CASE STUDIES

 

Help me doctor, which renal replacement modality is best for me?

By W. Van Biesen

Prof Dr W. Van Biesen
Renal Divison, University Hospital Ghent
Ghent, Belgium

Patients suffering from end stage renal disease (ESRD) can be treated by different modalities of renal replacement therapy (RRT)1. These modalities include: peritoneal dialysis, haemodialysis and transplantation. In peritoneal dialysis, patients can be treated by rather “easy to perform” schedules like CAPD, or they can be placed on more complicated treatment regimens, using high dialysate volumes and cyclers (automated peritoneal dialysis: APD)2. For patients who opt for haemodialysis, a further modality choice can be made between home, hospital or low care dialysis, or for regular haemodailysis, haemofiltration or haemodiafiltration. Also alternative dialysis regimens, like daily dialysis, nightly dialysis, or long daily dialysis are available in selected centres3.

Different options are available for vascular access: native fistulas, PTFE grafts, or tunnelled catheters. Patients who are candidates for a renal transplant can either receive a cadaveric kidney, or a kidney from a living donor. In both cases, the option of pre-emptive transplantation before initiation of RRT may be offered.

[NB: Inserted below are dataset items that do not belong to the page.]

Pathway: Cysteine and methionine metabolism - Nitrosopumilus oxyclinae
KEGG pathway nox00270
Organism: Nitrosopumilus oxyclinae (Prokaryotes > Archaea > Nitrososphaerota > Nitrosopumilus)
Class: Metabolism > Amino acid metabolism

Cysteine and methionine are sulfur-containing amino acids. Cysteine is synthesized from serine through different pathways in different organism groups. In bacteria and plants, cysteine is converted from serine (via acetylserine) by transfer of hydrogen sulfide. In animals, methionine-derived homocysteine is used as sulfur source and its condensation product with serine (cystathionine) is converted to cysteine. Cysteine is metabolized to pyruvate in multiple routes. Methionine is an essential amino acid, which animals cannot synthesize. In bacteria and plants, methionine is synthesized from aspartate. S-Adenosylmethionine (SAM), synthesized from methionine and ATP, is a methyl group donor in many important transfer reactions including DNA methylation for regulation of gene expression. SAM may also be used to regenerate methionine in the methionine salvage pathway.

## Methionine biosynthesis, aspartate => homoserine => methionine (module M00017, partly present)
(1) L-Aspartate => 4-Phospho-L-aspartate. ATP + L-Aspartate <=> ADP + 4-Phospho-L-aspartate (R00480, EC 2.7.2.4). Catalysed by aspartate kinase: C5F49_00940, C5F49_08955.
(2) 4-Phospho-L-aspartate => L-Aspartate 4-semialdehyde. L-Aspartate 4-semialdehyde + Orthophosphate + NADP+ <=> 4-Phospho-L-aspartate + NADPH + H+ (R02291, EC 1.2.1.11). Catalysed by aspartate-semialdehyde dehydrogenase: asd (C5F49_08200).
(3) L-Aspartate 4-semialdehyde <=> L-Homoserine. L-Homoserine + NAD+ <=> L-Aspartate 4-semialdehyde + NADH + H+ (R01773, EC 1.1.1.3). Catalysed by homoserine dehydrogenase: C5F49_05455. Alternatively: L-Homoserine + NADP+ <=> L-Aspartate 4-semialdehyde + NADPH + H+ (R01775, EC 1.1.1.3). Catalysed by homoserine dehydrogenase: C5F49_05455.
(4) L-Homoserine <=> O-Succinyl-L-homoserine. Reaction R01777. No gene of this genome is placed on this step.
(5) O-Succinyl-L-homoserine => L-Cystathionine. Reaction R03260. No gene of this genome is placed on this step.
(6) From the product of step 3: L-Homoserine => O-Phospho-L-homoserine. ATP + L-Homoserine <=> ADP + O-Phospho-L-homoserine (R01771, EC 2.7.1.39). Catalysed by homoserine kinase: C5F49_00200.
(7) O-Phospho-L-homoserine => L-Cystathionine. Reaction R13363. No gene of this genome is placed on this step.
(8) L-Cystathionine => L-Homocysteine. Reaction R01286. No gene of this genome is placed on this step.
(9) L-Homocysteine => L-Methionine. 5-Methyltetrahydrofolate + L-Homocysteine <=> Tetrahydrofolate + L-Methionine (R00946, EC 2.1.1.13). Catalysed by 5-methyltetrahydrofolate--homocysteine methyltransferase: C5F49_06910, C5F49_06915.

## Methionine degradation (module M00035, partly present)
(1) L-Methionine => S-Adenosyl-L-methionine. Orthophosphate + Diphosphate + S-Adenosyl-L-methionine <=> ATP + L-Methionine + H2O (R00177, EC 2.5.1.6). Catalysed by S-adenosylmethionine synthetase: C5F49_00510.
(2) S-Adenosyl-L-methionine => S-Adenosyl-L-homocysteine. Reaction R04858. No gene of this genome is placed on this step.
(3) S-Adenosyl-L-homocysteine => L-Homocysteine. S-Adenosyl-L-homocysteine + H2O <=> Adenosine + L-Homocysteine (R00192, EC 3.13.2.1). Catalysed by adenosylhomocysteinase: C5F49_03695.
(4) L-Serine + L-Homocysteine => L-Cystathionine. Reaction R01290. No gene of this genome is placed on this step.

## Further reactions
- 5'-Methylthioadenosine => S-Methyl-5-thio-D-ribose 1-phosphate. 5'-Methylthioadenosine + Orthophosphate <=> Adenine + S-Methyl-5-thio-D-ribose 1-phosphate (R01402, EC 2.4.2.28). Catalysed by 5'-methylthioadenosine phosphorylase: C5F49_07325.
- S-Methyl-5-thio-D-ribose 1-phosphate <=> S-Methyl-5-thio-D-ribulose 1-phosphate (R04420, EC 5.3.1.23). Catalysed by methylthioribose-1-phosphate isomerase: mtnA (C5F49_00795).
- O-Acetyl-L-serine + Hydrogen sulfide => L-Cysteine. O-Acetyl-L-serine + Hydrogen sulfide <=> L-Cysteine + Acetate (R00897, EC 2.5.1.47). Catalysed by cysteine synthase: C5F49_07840.
- 2-Oxobutanoate <=> (S)-2-Aminobutanoate. (S)-2-Aminobutanoate + 2-Oxoglutarate <=> 2-Oxobutanoate + L-Glutamate (R10991, EC 2.6.1.42). Catalysed by branched-chain amino acid aminotransferase: C5F49_00930, C5F49_01310.
- 3-Sulfino-L-alanine => 3-Sulfinylpyruvate. 3-Sulfino-L-alanine + 2-Oxoglutarate <=> 3-Sulfinylpyruvate + L-Glutamate (R02619, EC 2.6.1.1). Catalysed by aspartate aminotransferase: C5F49_02990, C5F49_04350.
- Mercaptopyruvate => Pyruvate. Mercaptopyruvate + Thioredoxin <=> Hydrogen sulfide + Pyruvate + Thioredoxin disulfide (R03105, EC 2.8.1.2). Catalysed by thiosulfate/3-mercaptopyruvate sulfurtransferase: C5F49_02375, C5F49_05575, C5F49_08600.
- L-Cysteine <=> Mercaptopyruvate. L-Cysteine + 2-Oxoglutarate <=> Mercaptopyruvate + Glutamate (R00896, EC 2.6.1.1). Catalysed by aspartate aminotransferase: C5F49_02990, C5F49_04350.
- L-Cysteate <=> 3-Sulfopyruvate. L-Cysteate + 2-Oxoglutarate <=> 3-Sulfopyruvate + L-Glutamate (R02433, EC 2.6.1.1). Catalysed by aspartate aminotransferase: C5F49_02990, C5F49_04350.
- 3-Phosphonooxypyruvate <=> 3-Phospho-D-glycerate. 3-Phospho-D-glycerate + NAD+ <=> 3-Phosphonooxypyruvate + NADH + H+ (R01513, EC 1.1.1.95). Catalysed by D-3-phosphoglycerate dehydrogenase / 2-oxoglutarate reductase: C5F49_06865.
- O-Phospho-L-serine => L-Cysteine. O-Phospho-L-serine + Hydrogen sulfide <=> L-Cysteine + Orthophosphate (R07274, EC 2.5.1.47). Catalysed by cysteine synthase: C5F49_07840.
- O-Acetyl-L-serine => S-Sulfo-L-cysteine. O-Acetyl-L-serine + Thiosulfate <=> S-Sulfo-L-cysteine + Acetate (R03132, EC 2.5.1.144). Catalysed by S-sulfo-L-cysteine synthase (O-acetyl-L-serine-dependent): C5F49_05610.
- (2R)-3-Sulfolactate <=> 3-Sulfopyruvate. (2R)-3-Sulfolactate + NAD+ <=> 3-Sulfopyruvate + NADH + H+ (R07136, EC 1.1.1.37). Catalysed by malate dehydrogenase: C5F49_01790.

Although all these choices have important consequences, both in terms of quantity and quality of life, and are thus very relevant for the patient, no hard, evidence based data that can guide or help the patient in the selection of these modalities are available at this moment. Initially, all studies comparing RRT modalities did this starting from the viewpoint that an ESRD patient should remain on his/her initial modality for the rest of his/her life. Only recently, attention was drawn to the observation that most patients will need more than one RRT modality during their life. The question is thus: which succession of different treatment modalities will result in the best long-term survival? This seemingly simple question breaks down in several other questions, including what is the best modality to start renal replacement therapy, how and when should a transfer to another modality be considered and monitored, and how can the usage of renal grafts be optimised both on the patient as on the society level.

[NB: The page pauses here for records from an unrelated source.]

Aminoacyl-tRNA biosynthesis - Suicoccus acidiformans
KEGG pathway abae00970
Organism: Suicoccus acidiformans (Prokaryotes > Bacteria > Bacilli > Suicoccus)
Class: Genetic Information Processing > Translation

[Reactions]
L-Tyrosine => L-Tyrosyl-tRNA(Tyr). ATP + L-Tyrosine + tRNA(Tyr) <=> AMP + Diphosphate + L-Tyrosyl-tRNA(Tyr) (R02918, EC 6.1.1.1). Catalysed by tyrosyl-tRNA synthetase: CL176_11385.
L-Alanine => L-Alanyl-tRNA. ATP + L-Alanine + tRNA(Ala) <=> AMP + Diphosphate + L-Alanyl-tRNA (R03038, EC 6.1.1.7). Catalysed by alanyl-tRNA synthetase: CL176_05145.
L-Arginine => L-Arginyl-tRNA(Arg). ATP + L-Arginine + tRNA(Arg) <=> AMP + Diphosphate + L-Arginyl-tRNA(Arg) (R03646, EC 6.1.1.19). Catalysed by arginyl-tRNA synthetase: CL176_10510.
L-Asparaginyl-tRNA(Asn) => L-Aspartyl-tRNA(Asn). L-Asparaginyl-tRNA(Asn) + L-Glutamate + Orthophosphate + ADP <=> L-Aspartyl-tRNA(Asn) + L-Glutamine + ATP + H2O (R04212, EC 6.3.5.6). Catalysed by aspartyl-tRNA(Asn)/glutamyl-tRNA(Gln) amidotransferase subunit A: CL176_01540; aspartyl-tRNA(Asn)/glutamyl-tRNA(Gln) amidotransferase subunit B: CL176_01545; aspartyl-tRNA(Asn)/glutamyl-tRNA(Gln) amidotransferase subunit C: CL176_01535.
L-Cysteine => L-Cysteinyl-tRNA(Cys). ATP + L-Cysteine + tRNA(Cys) <=> AMP + Diphosphate + L-Cysteinyl-tRNA(Cys) (R03650, EC 6.1.1.16). Catalysed by cysteinyl-tRNA synthetase: CL176_11980.
L-Glutamate => L-Glutamyl-tRNA(Gln). ATP + L-Glutamate + tRNA(Gln) <=> AMP + Diphosphate + L-Glutamyl-tRNA(Gln) (R03651, EC 6.1.1.24). Catalysed by nondiscriminating glutamyl-tRNA synthetase: CL176_11985.
Glutaminyl-tRNA => L-Glutamyl-tRNA(Gln). Glutaminyl-tRNA + L-Glutamate + Orthophosphate + ADP <=> L-Glutamyl-tRNA(Gln) + L-Glutamine + ATP + H2O (R03905, EC 6.3.5.7). Catalysed by aspartyl-tRNA(Asn)/glutamyl-tRNA(Gln) amidotransferase subunit A: CL176_01540; aspartyl-tRNA(Asn)/glutamyl-tRNA(Gln) amidotransferase subunit B: CL176_01545; aspartyl-tRNA(Asn)/glutamyl-tRNA(Gln) amidotransferase subunit C: CL176_01535.
Glycine => Glycyl-tRNA(Gly). ATP + Glycine + tRNA(Gly) <=> AMP + Diphosphate + Glycyl-tRNA(Gly) (R03654, EC 6.1.1.14). Catalysed by glycyl-tRNA synthetase alpha chain: glyQ (CL176_07850); glycyl-tRNA synthetase beta chain: CL176_07845.
L-Histidine => L-Histidyl-tRNA(His). ATP + L-Histidine + tRNA(His) <=> AMP + Diphosphate + L-Histidyl-tRNA(His) (R03655, EC 6.1.1.21). Catalysed by histidyl-tRNA synthetase: CL176_07915.
L-Isoleucine => L-Isoleucyl-tRNA(Ile). ATP + L-Isoleucine + tRNA(Ile) <=> AMP + Diphosphate + L-Isoleucyl-tRNA(Ile) (R03656, EC 6.1.1.5). Catalysed by isoleucyl-tRNA synthetase: CL176_08115.
L-Leucine => L-Leucyl-tRNA. ATP + L-Leucine + tRNA(Leu) <=> AMP + Diphosphate + L-Leucyl-tRNA (R03657, EC 6.1.1.4). Catalysed by leucyl-tRNA synthetase: CL176_04325.
L-Lysine => L-Lysyl-tRNA. ATP + L-Lysine + tRNA(Lys) <=> AMP + Diphosphate + L-Lysyl-tRNA (R03658, EC 6.1.1.6). Catalysed by lysyl-tRNA synthetase, class II: lysS (CL176_11295).
L-Methionine => L-Methionyl-tRNA. ATP + L-Methionine + tRNA(Met) <=> AMP + Diphosphate + L-Methionyl-tRNA (R03659, EC 6.1.1.10). Catalysed by methionyl-tRNA synthetase: CL176_11375.
L-Methionyl-tRNA + 10-Formyltetrahydrofolate <=> Tetrahydrofolate + N-Formylmethionyl-tRNA (R03940, EC 2.1.2.9). Catalysed by methionyl-tRNA formyltransferase: CL176_06075.
L-Phenylalanine => L-Phenylalanyl-tRNA(Phe). ATP + L-Phenylalanine + tRNA(Phe) <=> AMP + Diphosphate + L-Phenylalanyl-tRNA(Phe) (R03660, EC 6.1.1.20). Catalysed by phenylalanyl-tRNA synthetase alpha chain: CL176_04600; phenylalanyl-tRNA synthetase beta chain: CL176_04605.
L-Proline => L-Prolyl-tRNA(Pro). ATP + L-Proline + tRNA(Pro) <=> AMP + Diphosphate + L-Prolyl-tRNA(Pro) (R03661, EC 6.1.1.15). Catalysed by prolyl-tRNA synthetase: CL176_00775.
L-Serine => L-Seryl-tRNA(Ser). ATP + L-Serine + tRNA(Ser) <=> AMP + Diphosphate + L-Seryl-tRNA(Ser) (R03662, EC 6.1.1.11). Catalysed by seryl-tRNA synthetase: CL176_08290.
L-Threonine => L-Threonyl-tRNA(Thr). ATP + L-Threonine + tRNA(Thr) <=> AMP + Diphosphate + L-Threonyl-tRNA(Thr) (R03663, EC 6.1.1.3). Catalysed by threonyl-tRNA synthetase: CL176_03245.
L-Tryptophan => L-Tryptophanyl-tRNA(Trp). ATP + L-Tryptophan + tRNA(Trp) <=> AMP + Diphosphate + L-Tryptophanyl-tRNA(Trp) (R03664, EC 6.1.1.2). Catalysed by tryptophanyl-tRNA synthetase: trpS (CL176_03155).
L-Valine => L-Valyl-tRNA(Val). ATP + L-Valine + tRNA(Val) <=> AMP + Diphosphate + L-Valyl-tRNA(Val) (R03665, EC 6.1.1.9). Catalysed by valyl-tRNA synthetase: CL176_04725.
L-Aspartate => L-Aspartyl-tRNA(Asp). tRNA(Asp) + L-Aspartate + ATP <=> L-Aspartyl-tRNA(Asp) + Diphosphate + AMP (R05577, EC 6.1.1.12). Catalysed by aspartyl-tRNA synthetase: CL176_07910.
L-Glutamate => L-Glutamyl-tRNA(Glu). tRNA(Glu) + L-Glutamate + ATP <=> L-Glutamyl-tRNA(Glu) + Diphosphate + AMP (R05578, EC 6.1.1.24). Catalysed by nondiscriminating glutamyl-tRNA synthetase: CL176_11985.
L-Serine => L-Seryl-tRNA(Sec). ATP + L-Serine + tRNA(Sec) <=> AMP + Diphosphate + L-Seryl-tRNA(Sec) (R08218, EC 6.1.1.11). Catalysed by seryl-tRNA synthetase: CL176_08290.

[Other genes on the map]
CL176_00845: tRNA-Ala [K14218]
CL176_04040: tRNA-Ala [K14218]
CL176_01130: tRNA-Ala [K14218]
CL176_04160: tRNA-Ala [K14218]
CL176_08345: tRNA-Arg [K14219]
CL176_04030: tRNA-Arg [K14219]
CL176_04150: tRNA-Arg [K14219]
CL176_03635: tRNA-Arg [K14219]
CL176_01145: tRNA-Asn [K14220]
CL176_11840: tRNA-Asn [K14220]
CL176_01165: tRNA-Asp [K14221]
CL176_04060: tRNA-Asp [K14221]
CL176_04170: tRNA-Asp [K14221]
CL176_01195: tRNA-Cys [K14222]
CL176_01190: tRNA-Gln [K14223]
CL176_04080: tRNA-Glu [K14224]
CL176_01155: tRNA-Glu [K14224]
CL176_04190: tRNA-Glu [K14224]
CL176_04065: tRNA-Gly [K14225]
CL176_04020: tRNA-Gly [K14225]
CL176_04140: tRNA-Gly [K14225]
CL176_04095: tRNA-Gly [K14225]
CL176_04175: tRNA-Gly [K14225]
CL176_01185: tRNA-His [K14226]
CL176_01125: tRNA-Ile [K14227]
CL176_04070: tRNA-Ile [K14227]
CL176_04180: tRNA-Ile [K14227]
CL176_01200: tRNA-Leu [K14228]
CL176_04025: tRNA-Leu [K14228]
CL176_04145: tRNA-Leu [K14228]
CL176_04010: tRNA-Leu [K14228]
CL176_04130: tRNA-Leu [K14228]
CL176_04005: tRNA-Lys [K14229]
CL176_04125: tRNA-Lys [K14229]
CL176_10415: tRNA-Lys [K14229]
CL176_04045: tRNA-Met [K14230]
CL176_04050: tRNA-Met [K14230]
CL176_04055: tRNA-Met [K14230]
CL176_04090: tRNA-Met [K14230]
CL176_04165: tRNA-Met [K14230]
CL176_01170: tRNA-Phe [K14231]
CL176_04035: tRNA-Pro [K14232]
CL176_04155: tRNA-Pro [K14232]
CL176_04085: tRNA-Ser [K14233]
CL176_04075: tRNA-Ser [K14233]
CL176_04185: tRNA-Ser [K14233]
CL176_01150: tRNA-Ser [K14233]
CL176_04195: tRNA-Ser [K14233]
CL176_04015: tRNA-Thr [K14234]
CL176_09090: tRNA-Thr [K14234]
CL176_04135: tRNA-Thr [K14234]
CL176_11835: tRNA-Thr [K14234]
CL176_01180: tRNA-Trp [K14235]
CL176_01175: tRNA-Tyr [K14236]
CL176_01160: tRNA-Val [K14237]
CL176_03130: tRNA-Val [K14237]
CL176_04000: tRNA-Val [K14237]
CL176_04120: tRNA-Val [K14237]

The following case report gives some fruit of thought on the complexity of this decision process.

 

CASE PRESENTATION

VS is a young girl of 18 years old when admitted in the emergency room of our hospital with fever, headache, neurological symptoms and petechiae which were distributed over her legs and arms. She has a blanco medical history and had just started university training in psychology. Her parents live in a town some 40 km from the university hospital. During the week, she remains in a student home of the university, and she spends the weekends at home. In the hour following her admission, the patient developed a septic shock, needing vasopressor therapy, and intubation. The diagnosis was made of meningococcal sepsis. The patient developed acute renal failure, and was dialysed at the intensive care unit (ICU). After 2 weeks of treatment, she can be dismissed from the ICU, but remains dialysis dependent because of a bilateral renal cortical necrosis. Until that time, she was treated with haemodialysis by means of a temporary catheter. It becomes however evident that she will need chronic renal replacement therapy.